What you have to do: Your reply should be made up of every line in the records below that holds the string "Deoxy".

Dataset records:
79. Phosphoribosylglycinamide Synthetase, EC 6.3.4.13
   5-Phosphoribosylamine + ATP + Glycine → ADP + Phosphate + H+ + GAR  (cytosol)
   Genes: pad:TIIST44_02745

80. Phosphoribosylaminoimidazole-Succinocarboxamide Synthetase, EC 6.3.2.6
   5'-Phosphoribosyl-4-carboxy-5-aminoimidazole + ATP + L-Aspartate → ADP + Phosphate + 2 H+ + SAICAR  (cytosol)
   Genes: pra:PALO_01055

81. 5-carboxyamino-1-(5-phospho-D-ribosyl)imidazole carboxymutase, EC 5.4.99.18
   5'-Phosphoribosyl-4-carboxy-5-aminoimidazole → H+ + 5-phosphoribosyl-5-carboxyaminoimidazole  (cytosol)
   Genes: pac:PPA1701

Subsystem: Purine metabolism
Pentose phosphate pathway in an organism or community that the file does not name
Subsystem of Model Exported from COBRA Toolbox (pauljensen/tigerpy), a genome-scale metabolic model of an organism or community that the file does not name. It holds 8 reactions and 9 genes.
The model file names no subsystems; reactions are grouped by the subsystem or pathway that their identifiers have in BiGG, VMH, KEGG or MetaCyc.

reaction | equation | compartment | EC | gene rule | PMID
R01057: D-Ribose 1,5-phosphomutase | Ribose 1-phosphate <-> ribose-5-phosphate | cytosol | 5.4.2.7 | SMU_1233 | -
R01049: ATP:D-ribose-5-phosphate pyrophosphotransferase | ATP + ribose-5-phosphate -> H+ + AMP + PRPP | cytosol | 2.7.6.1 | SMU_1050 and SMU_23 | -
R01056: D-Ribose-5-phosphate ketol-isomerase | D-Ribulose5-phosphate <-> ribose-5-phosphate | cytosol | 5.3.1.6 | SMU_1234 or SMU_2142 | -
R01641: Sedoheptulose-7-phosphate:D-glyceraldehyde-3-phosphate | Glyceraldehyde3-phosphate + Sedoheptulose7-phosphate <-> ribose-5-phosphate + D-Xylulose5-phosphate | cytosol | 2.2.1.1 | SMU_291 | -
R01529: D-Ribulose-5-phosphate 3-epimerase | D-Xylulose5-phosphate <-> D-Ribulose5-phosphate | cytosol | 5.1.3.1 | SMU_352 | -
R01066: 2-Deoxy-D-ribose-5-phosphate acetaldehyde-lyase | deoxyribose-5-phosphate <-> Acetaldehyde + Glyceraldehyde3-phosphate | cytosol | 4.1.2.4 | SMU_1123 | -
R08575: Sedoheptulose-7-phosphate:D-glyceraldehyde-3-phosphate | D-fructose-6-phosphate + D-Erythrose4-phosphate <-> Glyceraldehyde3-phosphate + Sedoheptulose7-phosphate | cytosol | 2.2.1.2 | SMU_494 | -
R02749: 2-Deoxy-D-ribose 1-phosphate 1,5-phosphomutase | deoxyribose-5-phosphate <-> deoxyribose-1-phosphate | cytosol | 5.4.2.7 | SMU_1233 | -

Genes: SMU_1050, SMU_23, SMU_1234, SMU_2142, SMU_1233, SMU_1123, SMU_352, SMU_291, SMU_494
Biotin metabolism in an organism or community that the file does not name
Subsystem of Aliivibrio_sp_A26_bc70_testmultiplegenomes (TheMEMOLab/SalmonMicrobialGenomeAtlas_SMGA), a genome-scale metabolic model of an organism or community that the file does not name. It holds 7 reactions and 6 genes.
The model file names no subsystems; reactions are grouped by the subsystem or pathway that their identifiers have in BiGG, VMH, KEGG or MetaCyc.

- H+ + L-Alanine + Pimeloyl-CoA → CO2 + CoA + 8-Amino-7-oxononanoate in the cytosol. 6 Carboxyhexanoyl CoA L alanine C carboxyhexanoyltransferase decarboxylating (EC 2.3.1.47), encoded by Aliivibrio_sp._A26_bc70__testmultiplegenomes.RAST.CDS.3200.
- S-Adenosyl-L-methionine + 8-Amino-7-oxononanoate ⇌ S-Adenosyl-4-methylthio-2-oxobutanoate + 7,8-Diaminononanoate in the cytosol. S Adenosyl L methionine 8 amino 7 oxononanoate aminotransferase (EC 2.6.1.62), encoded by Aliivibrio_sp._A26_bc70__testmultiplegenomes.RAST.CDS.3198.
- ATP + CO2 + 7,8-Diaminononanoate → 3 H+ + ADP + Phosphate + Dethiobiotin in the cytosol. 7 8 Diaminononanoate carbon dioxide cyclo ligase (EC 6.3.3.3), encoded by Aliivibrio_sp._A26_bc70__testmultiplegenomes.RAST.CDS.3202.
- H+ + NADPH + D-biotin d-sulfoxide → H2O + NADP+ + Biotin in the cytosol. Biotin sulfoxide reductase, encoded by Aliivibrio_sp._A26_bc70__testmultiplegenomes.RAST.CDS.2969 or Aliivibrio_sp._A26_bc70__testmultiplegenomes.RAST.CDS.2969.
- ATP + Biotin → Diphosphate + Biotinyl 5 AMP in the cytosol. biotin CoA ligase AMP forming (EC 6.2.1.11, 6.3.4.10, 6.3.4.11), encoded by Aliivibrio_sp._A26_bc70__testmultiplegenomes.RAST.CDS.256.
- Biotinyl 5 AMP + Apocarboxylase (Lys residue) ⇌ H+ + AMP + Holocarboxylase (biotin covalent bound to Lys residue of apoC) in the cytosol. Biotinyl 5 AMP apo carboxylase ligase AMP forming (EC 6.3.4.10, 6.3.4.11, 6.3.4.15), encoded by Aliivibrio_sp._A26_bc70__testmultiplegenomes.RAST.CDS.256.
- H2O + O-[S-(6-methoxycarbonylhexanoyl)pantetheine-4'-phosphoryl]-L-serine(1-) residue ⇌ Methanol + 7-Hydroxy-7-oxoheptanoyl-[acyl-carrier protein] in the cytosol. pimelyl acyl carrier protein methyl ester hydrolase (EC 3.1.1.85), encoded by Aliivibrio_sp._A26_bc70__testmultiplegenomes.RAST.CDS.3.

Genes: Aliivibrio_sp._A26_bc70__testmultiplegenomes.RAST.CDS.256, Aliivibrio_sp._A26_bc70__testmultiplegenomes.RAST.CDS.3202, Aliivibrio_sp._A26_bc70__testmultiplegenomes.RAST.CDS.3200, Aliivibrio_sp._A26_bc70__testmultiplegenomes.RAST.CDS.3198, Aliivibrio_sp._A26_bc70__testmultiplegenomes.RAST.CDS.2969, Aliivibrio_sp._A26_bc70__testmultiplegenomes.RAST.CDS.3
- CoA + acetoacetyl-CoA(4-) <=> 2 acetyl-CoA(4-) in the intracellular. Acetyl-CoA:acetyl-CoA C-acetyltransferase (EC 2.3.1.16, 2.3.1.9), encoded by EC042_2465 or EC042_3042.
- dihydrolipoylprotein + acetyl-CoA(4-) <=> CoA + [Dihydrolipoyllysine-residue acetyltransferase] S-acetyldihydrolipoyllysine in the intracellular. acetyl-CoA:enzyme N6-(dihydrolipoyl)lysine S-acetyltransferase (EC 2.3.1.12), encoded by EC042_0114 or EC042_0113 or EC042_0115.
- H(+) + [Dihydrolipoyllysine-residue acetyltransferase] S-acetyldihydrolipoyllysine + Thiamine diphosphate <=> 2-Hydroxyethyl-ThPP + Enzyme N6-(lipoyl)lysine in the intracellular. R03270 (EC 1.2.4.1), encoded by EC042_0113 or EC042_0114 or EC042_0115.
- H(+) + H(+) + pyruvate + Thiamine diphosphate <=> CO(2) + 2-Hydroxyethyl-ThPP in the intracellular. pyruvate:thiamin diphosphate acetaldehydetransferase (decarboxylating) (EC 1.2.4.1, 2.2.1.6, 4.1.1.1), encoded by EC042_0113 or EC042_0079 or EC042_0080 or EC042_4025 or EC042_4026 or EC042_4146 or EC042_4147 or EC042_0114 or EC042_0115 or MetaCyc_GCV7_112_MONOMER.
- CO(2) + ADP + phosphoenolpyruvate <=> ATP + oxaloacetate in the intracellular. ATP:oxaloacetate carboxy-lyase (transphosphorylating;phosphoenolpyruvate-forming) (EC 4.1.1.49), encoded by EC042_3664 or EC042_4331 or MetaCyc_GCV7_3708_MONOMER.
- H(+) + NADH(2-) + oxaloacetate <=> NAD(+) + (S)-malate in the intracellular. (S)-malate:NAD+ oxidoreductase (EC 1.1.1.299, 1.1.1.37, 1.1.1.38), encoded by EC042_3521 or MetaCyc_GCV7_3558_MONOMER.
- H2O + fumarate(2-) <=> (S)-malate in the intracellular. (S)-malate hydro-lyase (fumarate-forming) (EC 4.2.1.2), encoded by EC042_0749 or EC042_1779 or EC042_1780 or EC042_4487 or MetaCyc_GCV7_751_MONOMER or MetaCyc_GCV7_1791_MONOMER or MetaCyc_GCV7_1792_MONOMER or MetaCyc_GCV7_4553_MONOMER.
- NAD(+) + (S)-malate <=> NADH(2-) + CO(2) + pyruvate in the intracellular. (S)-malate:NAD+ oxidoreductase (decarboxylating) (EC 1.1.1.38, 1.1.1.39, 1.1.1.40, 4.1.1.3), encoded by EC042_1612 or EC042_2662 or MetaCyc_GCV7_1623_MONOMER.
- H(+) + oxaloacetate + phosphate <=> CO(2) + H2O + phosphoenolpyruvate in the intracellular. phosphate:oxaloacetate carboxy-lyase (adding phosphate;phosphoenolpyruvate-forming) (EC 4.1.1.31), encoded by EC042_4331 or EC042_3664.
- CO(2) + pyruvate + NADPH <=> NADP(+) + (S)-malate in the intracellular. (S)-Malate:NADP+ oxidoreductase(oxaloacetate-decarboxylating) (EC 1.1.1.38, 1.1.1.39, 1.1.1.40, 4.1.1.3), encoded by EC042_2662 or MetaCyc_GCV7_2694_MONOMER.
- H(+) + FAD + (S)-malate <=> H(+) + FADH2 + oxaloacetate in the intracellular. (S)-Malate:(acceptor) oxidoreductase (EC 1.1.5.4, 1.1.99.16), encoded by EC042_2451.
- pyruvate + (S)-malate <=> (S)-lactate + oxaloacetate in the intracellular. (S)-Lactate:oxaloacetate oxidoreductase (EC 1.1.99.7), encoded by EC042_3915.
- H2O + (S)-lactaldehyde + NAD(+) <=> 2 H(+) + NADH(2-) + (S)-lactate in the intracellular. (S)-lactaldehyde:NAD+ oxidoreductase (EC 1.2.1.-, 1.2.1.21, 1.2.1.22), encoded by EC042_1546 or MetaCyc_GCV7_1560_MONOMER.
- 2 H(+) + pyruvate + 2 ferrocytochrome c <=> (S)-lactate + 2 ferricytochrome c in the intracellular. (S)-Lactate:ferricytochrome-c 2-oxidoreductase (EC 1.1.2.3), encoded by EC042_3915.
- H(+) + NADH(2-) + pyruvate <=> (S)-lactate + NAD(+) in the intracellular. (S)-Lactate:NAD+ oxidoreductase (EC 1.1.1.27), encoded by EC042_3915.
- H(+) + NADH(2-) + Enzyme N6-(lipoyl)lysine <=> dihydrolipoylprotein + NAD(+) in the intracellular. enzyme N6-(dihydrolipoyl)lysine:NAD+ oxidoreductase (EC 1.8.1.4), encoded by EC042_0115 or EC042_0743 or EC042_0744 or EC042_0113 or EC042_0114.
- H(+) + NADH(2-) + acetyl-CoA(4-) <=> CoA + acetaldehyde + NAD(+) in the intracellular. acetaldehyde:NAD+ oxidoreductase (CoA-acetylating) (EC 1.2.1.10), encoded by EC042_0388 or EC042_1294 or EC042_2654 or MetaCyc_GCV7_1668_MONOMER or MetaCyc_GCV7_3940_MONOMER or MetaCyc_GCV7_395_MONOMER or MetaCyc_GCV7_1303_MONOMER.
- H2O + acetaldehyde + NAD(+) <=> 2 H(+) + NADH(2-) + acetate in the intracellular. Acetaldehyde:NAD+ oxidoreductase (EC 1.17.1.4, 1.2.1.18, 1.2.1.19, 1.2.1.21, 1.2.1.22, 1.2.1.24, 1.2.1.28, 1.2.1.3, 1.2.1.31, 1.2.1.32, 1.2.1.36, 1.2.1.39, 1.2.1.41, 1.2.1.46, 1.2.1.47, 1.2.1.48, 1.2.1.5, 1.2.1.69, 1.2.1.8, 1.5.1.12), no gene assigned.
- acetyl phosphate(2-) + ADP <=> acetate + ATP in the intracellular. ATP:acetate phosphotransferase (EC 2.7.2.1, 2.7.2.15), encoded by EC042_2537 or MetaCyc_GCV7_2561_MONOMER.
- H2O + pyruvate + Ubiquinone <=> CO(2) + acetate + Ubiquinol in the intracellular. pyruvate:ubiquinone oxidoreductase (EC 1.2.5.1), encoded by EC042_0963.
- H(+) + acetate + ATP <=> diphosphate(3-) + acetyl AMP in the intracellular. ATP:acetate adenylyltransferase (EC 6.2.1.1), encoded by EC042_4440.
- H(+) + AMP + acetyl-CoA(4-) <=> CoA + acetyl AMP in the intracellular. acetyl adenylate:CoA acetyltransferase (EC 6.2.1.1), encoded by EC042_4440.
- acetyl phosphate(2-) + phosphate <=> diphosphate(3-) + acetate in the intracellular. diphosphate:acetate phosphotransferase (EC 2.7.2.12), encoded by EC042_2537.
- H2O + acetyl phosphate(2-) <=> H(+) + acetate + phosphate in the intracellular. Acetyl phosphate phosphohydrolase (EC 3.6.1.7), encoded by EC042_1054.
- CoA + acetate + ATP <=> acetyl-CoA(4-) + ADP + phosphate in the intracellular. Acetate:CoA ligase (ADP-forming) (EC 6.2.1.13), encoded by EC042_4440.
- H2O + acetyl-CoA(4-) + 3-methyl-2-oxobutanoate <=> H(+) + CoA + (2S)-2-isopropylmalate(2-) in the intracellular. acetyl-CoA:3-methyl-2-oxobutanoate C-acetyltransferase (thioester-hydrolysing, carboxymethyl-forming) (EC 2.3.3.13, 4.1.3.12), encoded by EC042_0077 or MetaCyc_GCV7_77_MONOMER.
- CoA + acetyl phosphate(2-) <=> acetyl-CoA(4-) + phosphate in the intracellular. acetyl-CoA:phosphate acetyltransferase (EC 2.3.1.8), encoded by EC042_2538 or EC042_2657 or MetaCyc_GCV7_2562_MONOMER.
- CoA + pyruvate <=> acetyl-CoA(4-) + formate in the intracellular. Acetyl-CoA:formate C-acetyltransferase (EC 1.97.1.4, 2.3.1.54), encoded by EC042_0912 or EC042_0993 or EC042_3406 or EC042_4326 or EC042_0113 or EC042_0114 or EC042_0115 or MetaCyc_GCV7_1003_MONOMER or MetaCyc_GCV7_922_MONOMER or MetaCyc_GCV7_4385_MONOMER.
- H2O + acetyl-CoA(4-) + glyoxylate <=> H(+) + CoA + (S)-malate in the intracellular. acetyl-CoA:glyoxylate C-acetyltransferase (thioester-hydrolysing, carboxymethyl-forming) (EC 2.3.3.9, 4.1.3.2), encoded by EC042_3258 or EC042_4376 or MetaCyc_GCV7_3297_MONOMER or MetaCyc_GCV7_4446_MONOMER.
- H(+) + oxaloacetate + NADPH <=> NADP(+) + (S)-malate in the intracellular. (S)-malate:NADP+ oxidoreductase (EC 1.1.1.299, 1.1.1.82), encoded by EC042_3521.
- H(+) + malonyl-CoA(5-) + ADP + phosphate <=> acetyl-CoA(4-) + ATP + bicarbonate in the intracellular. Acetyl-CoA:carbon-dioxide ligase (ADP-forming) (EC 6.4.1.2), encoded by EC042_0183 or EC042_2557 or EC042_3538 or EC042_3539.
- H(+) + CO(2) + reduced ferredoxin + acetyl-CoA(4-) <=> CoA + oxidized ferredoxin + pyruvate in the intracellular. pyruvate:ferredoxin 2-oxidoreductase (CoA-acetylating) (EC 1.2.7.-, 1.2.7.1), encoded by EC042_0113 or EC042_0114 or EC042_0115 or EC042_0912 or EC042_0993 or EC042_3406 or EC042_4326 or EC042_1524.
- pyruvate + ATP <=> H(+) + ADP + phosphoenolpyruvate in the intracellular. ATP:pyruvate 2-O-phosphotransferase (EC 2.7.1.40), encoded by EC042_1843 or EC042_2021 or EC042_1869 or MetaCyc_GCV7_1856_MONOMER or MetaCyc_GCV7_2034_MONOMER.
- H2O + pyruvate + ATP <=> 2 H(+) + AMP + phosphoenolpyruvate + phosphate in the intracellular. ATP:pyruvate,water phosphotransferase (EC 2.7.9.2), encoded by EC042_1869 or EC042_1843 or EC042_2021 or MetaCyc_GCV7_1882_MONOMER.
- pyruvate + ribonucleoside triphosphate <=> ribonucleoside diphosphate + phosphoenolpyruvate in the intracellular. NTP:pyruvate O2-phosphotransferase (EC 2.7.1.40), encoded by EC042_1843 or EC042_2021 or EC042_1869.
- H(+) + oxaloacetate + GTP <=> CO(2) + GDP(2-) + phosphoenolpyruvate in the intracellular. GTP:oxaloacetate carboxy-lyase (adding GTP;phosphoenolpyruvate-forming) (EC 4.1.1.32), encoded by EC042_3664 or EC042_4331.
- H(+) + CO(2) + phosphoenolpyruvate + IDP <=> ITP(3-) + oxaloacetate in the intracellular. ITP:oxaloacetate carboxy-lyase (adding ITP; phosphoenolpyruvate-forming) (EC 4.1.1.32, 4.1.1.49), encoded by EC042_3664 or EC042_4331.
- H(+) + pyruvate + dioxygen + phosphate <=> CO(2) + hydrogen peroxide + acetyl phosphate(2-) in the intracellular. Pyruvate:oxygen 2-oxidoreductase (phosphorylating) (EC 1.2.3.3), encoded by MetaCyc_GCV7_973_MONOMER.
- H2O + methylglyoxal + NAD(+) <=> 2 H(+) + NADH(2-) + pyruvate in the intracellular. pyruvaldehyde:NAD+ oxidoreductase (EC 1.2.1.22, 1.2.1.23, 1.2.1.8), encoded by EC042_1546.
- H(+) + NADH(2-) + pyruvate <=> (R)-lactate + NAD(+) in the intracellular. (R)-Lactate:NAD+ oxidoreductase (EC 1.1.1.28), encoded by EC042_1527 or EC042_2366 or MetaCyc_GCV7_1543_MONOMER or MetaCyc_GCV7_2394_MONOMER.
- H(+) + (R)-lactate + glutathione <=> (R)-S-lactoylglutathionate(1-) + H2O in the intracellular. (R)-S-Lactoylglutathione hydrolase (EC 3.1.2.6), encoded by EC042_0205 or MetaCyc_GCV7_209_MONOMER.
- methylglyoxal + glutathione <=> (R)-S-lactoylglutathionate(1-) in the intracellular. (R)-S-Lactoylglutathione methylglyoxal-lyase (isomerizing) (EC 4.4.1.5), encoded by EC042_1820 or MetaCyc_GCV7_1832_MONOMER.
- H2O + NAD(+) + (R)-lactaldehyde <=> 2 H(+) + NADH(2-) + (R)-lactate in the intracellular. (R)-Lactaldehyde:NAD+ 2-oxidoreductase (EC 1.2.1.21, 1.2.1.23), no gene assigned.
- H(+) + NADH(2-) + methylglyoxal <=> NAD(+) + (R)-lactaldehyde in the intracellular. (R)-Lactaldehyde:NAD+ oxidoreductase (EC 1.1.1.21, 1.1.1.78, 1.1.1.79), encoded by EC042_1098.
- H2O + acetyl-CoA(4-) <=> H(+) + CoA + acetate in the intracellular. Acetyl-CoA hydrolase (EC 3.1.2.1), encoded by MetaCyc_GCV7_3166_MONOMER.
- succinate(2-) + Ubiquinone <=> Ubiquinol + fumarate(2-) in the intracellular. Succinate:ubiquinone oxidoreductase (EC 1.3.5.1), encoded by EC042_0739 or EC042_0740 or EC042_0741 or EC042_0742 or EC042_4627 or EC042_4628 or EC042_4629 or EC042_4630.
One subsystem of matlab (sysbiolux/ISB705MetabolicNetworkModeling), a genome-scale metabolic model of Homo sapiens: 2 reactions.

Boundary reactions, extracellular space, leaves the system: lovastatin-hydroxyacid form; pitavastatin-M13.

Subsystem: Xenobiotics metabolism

Completed task:
R01066: 2-Deoxy-D-ribose-5-phosphate acetaldehyde-lyase | deoxyribose-5-phosphate <-> Acetaldehyde + Glyceraldehyde3-phosphate | cytosol | 4.1.2.4 | SMU_1123 | -
R02749: 2-Deoxy-D-ribose 1-phosphate 1,5-phosphomutase | deoxyribose-5-phosphate <-> deoxyribose-1-phosphate | cytosol | 5.4.2.7 | SMU_1233 | -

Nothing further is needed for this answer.